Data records
►

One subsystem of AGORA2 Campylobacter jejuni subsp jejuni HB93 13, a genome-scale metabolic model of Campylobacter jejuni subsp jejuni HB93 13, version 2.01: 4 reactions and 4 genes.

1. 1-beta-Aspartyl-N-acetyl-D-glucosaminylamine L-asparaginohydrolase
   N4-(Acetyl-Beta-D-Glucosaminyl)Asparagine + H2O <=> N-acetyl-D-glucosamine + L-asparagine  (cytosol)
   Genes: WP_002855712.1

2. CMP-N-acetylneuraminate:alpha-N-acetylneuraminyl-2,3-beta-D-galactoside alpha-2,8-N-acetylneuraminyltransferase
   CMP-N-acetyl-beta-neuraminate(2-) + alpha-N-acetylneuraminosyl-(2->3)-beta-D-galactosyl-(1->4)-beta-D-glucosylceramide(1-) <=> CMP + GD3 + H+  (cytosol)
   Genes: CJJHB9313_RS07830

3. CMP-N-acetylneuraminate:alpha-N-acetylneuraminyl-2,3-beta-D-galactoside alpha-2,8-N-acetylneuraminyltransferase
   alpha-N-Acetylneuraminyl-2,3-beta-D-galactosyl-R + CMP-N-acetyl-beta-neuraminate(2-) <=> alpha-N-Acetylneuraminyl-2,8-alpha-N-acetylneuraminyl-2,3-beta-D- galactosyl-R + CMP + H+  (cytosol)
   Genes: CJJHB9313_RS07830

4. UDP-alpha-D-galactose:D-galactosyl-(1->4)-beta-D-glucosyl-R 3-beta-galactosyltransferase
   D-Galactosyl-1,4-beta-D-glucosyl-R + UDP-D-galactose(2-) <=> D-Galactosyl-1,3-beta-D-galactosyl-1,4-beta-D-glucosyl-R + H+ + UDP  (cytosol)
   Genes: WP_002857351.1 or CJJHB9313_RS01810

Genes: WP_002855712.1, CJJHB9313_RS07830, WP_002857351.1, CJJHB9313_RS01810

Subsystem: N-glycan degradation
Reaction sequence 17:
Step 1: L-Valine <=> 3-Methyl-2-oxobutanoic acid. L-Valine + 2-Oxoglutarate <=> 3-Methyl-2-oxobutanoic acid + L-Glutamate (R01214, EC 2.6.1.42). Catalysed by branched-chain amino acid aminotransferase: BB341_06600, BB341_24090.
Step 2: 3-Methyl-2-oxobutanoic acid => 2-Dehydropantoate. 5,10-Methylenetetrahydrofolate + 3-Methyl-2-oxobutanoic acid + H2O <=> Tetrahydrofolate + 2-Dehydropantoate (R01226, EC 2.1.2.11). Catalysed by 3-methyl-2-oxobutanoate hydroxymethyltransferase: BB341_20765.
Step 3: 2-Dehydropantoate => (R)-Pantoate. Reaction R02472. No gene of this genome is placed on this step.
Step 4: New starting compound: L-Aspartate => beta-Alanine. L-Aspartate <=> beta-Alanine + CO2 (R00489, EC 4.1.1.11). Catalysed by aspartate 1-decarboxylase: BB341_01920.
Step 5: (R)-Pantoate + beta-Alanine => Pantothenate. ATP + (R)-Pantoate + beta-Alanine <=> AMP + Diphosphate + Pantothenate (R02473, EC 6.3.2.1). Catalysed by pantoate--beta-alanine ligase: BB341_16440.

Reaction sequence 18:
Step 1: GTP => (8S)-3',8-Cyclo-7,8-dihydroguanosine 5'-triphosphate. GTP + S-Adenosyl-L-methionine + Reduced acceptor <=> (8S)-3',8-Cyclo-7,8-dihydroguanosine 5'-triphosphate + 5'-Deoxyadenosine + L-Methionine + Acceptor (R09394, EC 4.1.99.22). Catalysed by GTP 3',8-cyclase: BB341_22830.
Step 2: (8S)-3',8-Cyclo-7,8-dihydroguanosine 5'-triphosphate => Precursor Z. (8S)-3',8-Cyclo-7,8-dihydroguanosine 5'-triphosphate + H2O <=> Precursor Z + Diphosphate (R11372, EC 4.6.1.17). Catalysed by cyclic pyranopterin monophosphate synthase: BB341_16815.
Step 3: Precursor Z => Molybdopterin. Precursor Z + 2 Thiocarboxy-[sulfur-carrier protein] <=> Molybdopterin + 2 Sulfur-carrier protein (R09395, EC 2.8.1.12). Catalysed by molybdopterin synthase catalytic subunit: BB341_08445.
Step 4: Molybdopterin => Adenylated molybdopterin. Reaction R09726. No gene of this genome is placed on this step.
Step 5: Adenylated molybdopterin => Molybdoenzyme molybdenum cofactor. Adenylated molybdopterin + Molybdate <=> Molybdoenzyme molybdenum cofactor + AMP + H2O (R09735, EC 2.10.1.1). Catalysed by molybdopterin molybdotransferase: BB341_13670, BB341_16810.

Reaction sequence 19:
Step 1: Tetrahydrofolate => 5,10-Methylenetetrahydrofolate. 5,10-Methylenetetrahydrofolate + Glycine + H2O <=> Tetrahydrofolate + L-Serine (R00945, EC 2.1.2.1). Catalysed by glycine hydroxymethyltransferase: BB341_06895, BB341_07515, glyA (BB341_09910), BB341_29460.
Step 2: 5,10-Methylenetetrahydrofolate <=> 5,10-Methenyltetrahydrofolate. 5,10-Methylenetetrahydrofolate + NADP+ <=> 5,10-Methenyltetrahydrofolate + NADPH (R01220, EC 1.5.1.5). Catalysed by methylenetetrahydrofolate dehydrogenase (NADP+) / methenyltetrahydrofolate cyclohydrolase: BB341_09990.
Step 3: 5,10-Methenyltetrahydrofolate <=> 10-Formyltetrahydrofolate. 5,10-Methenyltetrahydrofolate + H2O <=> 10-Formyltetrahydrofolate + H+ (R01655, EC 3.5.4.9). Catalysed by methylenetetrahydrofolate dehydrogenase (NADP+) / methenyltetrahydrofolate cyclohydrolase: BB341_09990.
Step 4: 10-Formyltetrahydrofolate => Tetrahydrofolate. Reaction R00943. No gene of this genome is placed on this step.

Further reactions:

◄

→ WHAT TO WORK ON
Looking at the records above, work out how many lines contain "Diphosphate". Give the number only.

→ WORKED SOLUTION
2